3 ) Teologia e cultura laica Un secondo dato ci viene fornito dall’esperienza patristica: la tensione ad acquisire nelle sintesi teologiche la cultura della società coeva. Questo fenomeno viene oggi studiato con grande acribia, ma purtroppo più con intenti di registrazione, che come ricezione ed adozione del modello operativo seguito dai Padri. Mentre si analizza l’influenza del pensiero greco sulla nascente fede cristiana, non viene identificato nelle sue metodiche, né viene proposto, e tanto meno applicato ‘il come’ i Padri operarono nell’unificare la tradizione biblica, la predicazione di Gesù, e la cultura del loro tempo. Un atteggiamento che deriva dall’aver considerato questo evento in termini di fatto storico, di cosa passata, laddove da tutti gli accadimenti della Chiesa bisogna trarre un insegnamento. La storia della Chiesa è segno e profezia; chè, se così non fosse, dove si andrebbe a collocare l’azione dello Spirito che continuamente l’accompagna? In altre parole non interessa un bel niente come mero fatto storico la dinamica religione-cultura di duemila anni or sono; ma è fondamentale comprendere il ‘segno dei tempi’ costituito proprio da quel fatto, e ancor più dalle modalità che lo Spirito insegnò ai Padri per giungere ad una soluzione. In conclusione, si fa molta ‘storia della Patristica’, ma non ci si prova a diventare teologi ‘come’ loro, rinnovando, con la cultura di oggi, quel miracolo di sintesi che essi realizzarono col mondo greco.
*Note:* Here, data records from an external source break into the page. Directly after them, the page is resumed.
Organism: Xenopus tropicalis
Source: Alliance of Genome Resources disease annotations
Evidence codes: IEA electronic annotation

Associated genes (1):
- cntnap1 (contactin associated protein 1): implicated via orthology, IEA based on CNTNAP1 (Hsa)

Disease: congenital hypomyelinating neuropathy 3
A congenital hypomyelinating neuropathy characterized by polyhydramnios, severe hypotonia, profoundly impaired psychomotor development, severely decreased nerve conduction properties, hypomyelination, and cerebral and cerebellar atrophy that has material basis in homozygous or compound heterozygous mutation in the CNTNAP1 gene on chromosome 17q21. Contractures may also manifest.
Identifier: DOID:0070680
Synonyms: CHN3
Parent terms: is a autosomal recessive disease; is a congenital hypomyelinating neuropathy
Organism: Caenorhabditis elegans
Source: Gene Ontology annotations
Aspect: cellular component
Evidence codes: IBA biological aspect of ancestor

Genes annotated directly (1):
- gpa-12 (Guanine nucleotide-binding protein alpha-12 subunit): is active in, IBA

GO term: brush border membrane
The portion of the plasma membrane surrounding the brush border.
Identifier: GO:0031526
Parent terms: is a cell projection membrane; part of brush border; part of apical plasma membrane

E qui accennerò ad un profilo che spero di poter riprendere più innanzi: i Padri svolsero il loro ruolo di mediatori perché erano ‘Cattolici’. Cattolicità: questo termine viene correntemente inteso nel senso di un generalizzato proselitismo, non limitato da motivi di razza e di cultura; tutti possono cioè diventare cristiani. Una concezione questa che può però applicarsi anche al Comunismo. Io credo al contrario che i Padri avevano chiari una serie di fatti: la religione nacque unica e sola dal dialogo fra Dio ed Adamo; essa, a motivo della caduta originale si frazionò ed inquinò; ad Abramo fu affidato il compito di raccogliere le verità sparse nel mondo; A Mosè quello di ‘notaio’ di Dio perché riunisse in un unico libro le verità, dopo averle depurate. Forti di queste premesse, essi videro in Gesù non un profeta del giudaismo, ma Colui che veniva a rivalutare ‘ciò che fu alle origini’ e rivitalizzare quell’unica religione dell’umanità che di ogni uomo vero fa un ‘cristiano anonimo’. In Lui i Padri videro l’uomo della potatura, che escindeva il ramo della ‘gelosia’ (Giudaismo) e riaffermava la universalità della fede, cioè la cattolicità. Avendo questa chiarezza di fede, proprio perché credevano nella loro sostanziale coincidenza, essi seppero di dover coniugare la Classicità alla predicazione di Gesù. La loro opera non fu dunque un’operazione intellettuale, ma un debito religioso. E se mostrarono nelle loro pagine di avversare il paganesimo, ciò valeva solo per i ‘rudes’ che, come dice Eusebio di Papia, erano corti di intelligenza e non sapevano leggere le parole sotto le parole. La ‘Città di Dio’ è a mio giudizio un esempio abbastanza scoperto di un doppio discorso sulla religione classica. Oggi i ‘difensori della fede’ (dubito esista un tal carisma), pur di restare inchiodati al loro ‘saputo’, hanno ridotto il Cristianesimo ad una religione fra le tante; quel Cristianesimo che Gesù volle quale segno regale di unità tra tutti i credo del mondo, una qualitas questa che ho visto per la prima volta risplendere nel ‘Incontro di Assisi’.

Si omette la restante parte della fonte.